→ ACTION ITEM: A verbatim reproduction of the lines below, from the line containing "thiosulfate/3-mercaptopyruvate sulfurtransferase: BM28_A1065." through the line containing "aminotransferase: serC (BM28_A1689).", both ends included, is the whole required output.

→ AVAILABLE DATA:
╔══

A KEGG organism pathway
Organism: Brucella melitensis M28 (Prokaryotes > Bacteria > Alphaproteobacteria > Brucella)
Only part of this genome's gene assignments is listed here.

Reaction sequence 1:
(1) L-Serine <=> O-Acetyl-L-serine. L-Serine + Acetyl-CoA <=> O-Acetyl-L-serine + CoA (R00586, EC 2.3.1.30). Catalysed by serine O-acetyltransferase: cysE (BM28_A1272).
(2) O-Acetyl-L-serine + Hydrogen sulfide => L-Cysteine. O-Acetyl-L-serine + Hydrogen sulfide <=> L-Cysteine + Acetate (R00897, EC 2.5.1.47). Catalysed by cysteine synthase: BM28_A1063.

Reaction sequence 2:
(1) L-Methionine => S-Adenosyl-L-methionine. Orthophosphate + Diphosphate + S-Adenosyl-L-methionine <=> ATP + L-Methionine + H2O (R00177, EC 2.5.1.6). Catalysed by S-adenosylmethionine synthetase: metK (BM28_A2147).
(2) S-Adenosyl-L-methionine => S-Adenosyl-L-homocysteine. Reaction R04858. No gene of this genome is placed on this step.
(3) S-Adenosyl-L-homocysteine => L-Homocysteine. S-Adenosyl-L-homocysteine + H2O <=> Adenosine + L-Homocysteine (R00192, EC 3.13.2.1). Catalysed by adenosylhomocysteinase: ahcY (BM28_A2083).
(4) L-Serine + L-Homocysteine => L-Cystathionine. Reaction R01290. No gene of this genome is placed on this step.

Further reactions:
* 5'-Methylthioadenosine => 5-Methylthio-D-ribose. 5'-Methylthioadenosine + H2O <=> Adenine + 5-Methylthio-D-ribose (R01401, EC 3.2.2.9). Catalysed by adenosylhomocysteine nucleosidase: BM28_B0351.
* 5'-Methylthioadenosine => S-Methyl-5-thio-D-ribose 1-phosphate. 5'-Methylthioadenosine + Orthophosphate <=> Adenine + S-Methyl-5-thio-D-ribose 1-phosphate (R01402, EC 2.4.2.28). Catalysed by purine-nucleoside/S-methyl-5'-thioadenosine phosphorylase / adenosine deaminase: BM28_A1537.
* L-Homoserine <=> O-Succinyl-L-homoserine. Succinyl-CoA + L-Homoserine <=> CoA + O-Succinyl-L-homoserine (R01777, EC 2.3.1.46). Catalysed by homoserine O-succinyltransferase/O-acetyltransferase: metA (BM28_B0463).
* L-Homocysteine => L-Methionine. 5-Methyltetrahydrofolate + L-Homocysteine <=> Tetrahydrofolate + L-Methionine (R00946, EC 2.1.1.13). Catalysed by 5-methyltetrahydrofolate--homocysteine methyltransferase: metH (BM28_A0201).
* S-Adenosyl-L-homocysteine => S-Ribosyl-L-homocysteine. S-Adenosyl-L-homocysteine + H2O <=> S-Ribosyl-L-homocysteine + Adenine (R00194, EC 3.2.2.9). Catalysed by adenosylhomocysteine nucleosidase: BM28_B0351.
* L-Homoserine => O-Acetyl-L-homoserine. Acetyl-CoA + L-Homoserine <=> CoA + O-Acetyl-L-homoserine (R01776, EC 2.3.1.31). Catalysed by homoserine O-succinyltransferase/O-acetyltransferase: metA.
* 2-Oxobutanoate <=> (S)-2-Aminobutanoate. (S)-2-Aminobutanoate + 2-Oxoglutarate <=> 2-Oxobutanoate + L-Glutamate (R10991, EC 2.6.1.42). Catalysed by branched-chain amino acid aminotransferase: BM28_B0637.
* O-Succinyl-L-homoserine => L-Homocysteine. O-Succinyl-L-homoserine + Hydrogen sulfide <=> L-Homocysteine + Succinate (R01288, EC 2.5.1.-). Catalysed by O-succinylhomoserine sulfhydrylase: BM28_A0336.
* 3-Sulfino-L-alanine => 3-Sulfinylpyruvate. 3-Sulfino-L-alanine + 2-Oxoglutarate <=> 3-Sulfinylpyruvate + L-Glutamate (R02619, EC 2.6.1.1). Catalysed by aspartate aminotransferase: BM28_A1503.
* Mercaptopyruvate => Pyruvate. Mercaptopyruvate + Thioredoxin <=> Hydrogen sulfide + Pyruvate + Thioredoxin disulfide (R03105, EC 2.8.1.2). Catalysed by thiosulfate/3-mercaptopyruvate sulfurtransferase: BM28_A1065.
* L-Cysteine <=> Mercaptopyruvate. L-Cysteine + 2-Oxoglutarate <=> Mercaptopyruvate + Glutamate (R00896, EC 2.6.1.1). Catalysed by aspartate aminotransferase: BM28_A1503.
* L-Cysteate <=> 3-Sulfopyruvate. L-Cysteate + 2-Oxoglutarate <=> 3-Sulfopyruvate + L-Glutamate (R02433, EC 2.6.1.1). Catalysed by aspartate aminotransferase: BM28_A1503.
* L-Serine => Dehydroalanine. L-Serine <=> Dehydroalanine + H2O (R00590, EC 4.3.1.17). Catalysed by L-serine dehydratase: sdaA (BM28_A1182).
* O-Phospho-L-serine <=> 3-Phosphonooxypyruvate. O-Phospho-L-serine + 2-Oxoglutarate <=> 3-Phosphonooxypyruvate + L-Glutamate (R04173, EC 2.6.1.52). Catalysed by phosphoserine aminotransferase: serC (BM28_A1689).
* 3-Phosphonooxypyruvate <=> 3-Phospho-D-glycerate. 3-Phospho-D-glycerate + NAD+ <=> 3-Phosphonooxypyruvate + NADH + H+ (R01513, EC 1.1.1.95). Catalysed by D-3-phosphoglycerate dehydrogenase / 2-oxoglutarate reductase: BM28_A1687, BM28_B0431.
* O-Phospho-L-serine => L-Cysteine. O-Phospho-L-serine + Hydrogen sulfide <=> L-Cysteine + Orthophosphate (R07274, EC 2.5.1.47). Catalysed by cysteine synthase: BM28_A1063.
* (2R)-3-Sulfolactate <=> 3-Sulfopyruvate. (2R)-3-Sulfolactate + NAD+ <=> 3-Sulfopyruvate + NADH + H+ (R07136, EC 1.1.1.37). Catalysed by malate dehydrogenase: BM28_A1918.

This pathway is Cysteine and methionine metabolism - Brucella melitensis M28.
KEGG pathway bmz00270
Class: Metabolism > Amino acid metabolism

Modules complete in this genome:
* Cysteine biosynthesis, serine => cysteine (M00021)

╚══

→ ANSWER SECTION:
* Mercaptopyruvate => Pyruvate. Mercaptopyruvate + Thioredoxin <=> Hydrogen sulfide + Pyruvate + Thioredoxin disulfide (R03105, EC 2.8.1.2). Catalysed by thiosulfate/3-mercaptopyruvate sulfurtransferase: BM28_A1065.
* L-Cysteine <=> Mercaptopyruvate. L-Cysteine + 2-Oxoglutarate <=> Mercaptopyruvate + Glutamate (R00896, EC 2.6.1.1). Catalysed by aspartate aminotransferase: BM28_A1503.
* L-Cysteate <=> 3-Sulfopyruvate. L-Cysteate + 2-Oxoglutarate <=> 3-Sulfopyruvate + L-Glutamate (R02433, EC 2.6.1.1). Catalysed by aspartate aminotransferase: BM28_A1503.
* L-Serine => Dehydroalanine. L-Serine <=> Dehydroalanine + H2O (R00590, EC 4.3.1.17). Catalysed by L-serine dehydratase: sdaA (BM28_A1182).
* O-Phospho-L-serine <=> 3-Phosphonooxypyruvate. O-Phospho-L-serine + 2-Oxoglutarate <=> 3-Phosphonooxypyruvate + L-Glutamate (R04173, EC 2.6.1.52). Catalysed by phosphoserine aminotransferase: serC (BM28_A1689).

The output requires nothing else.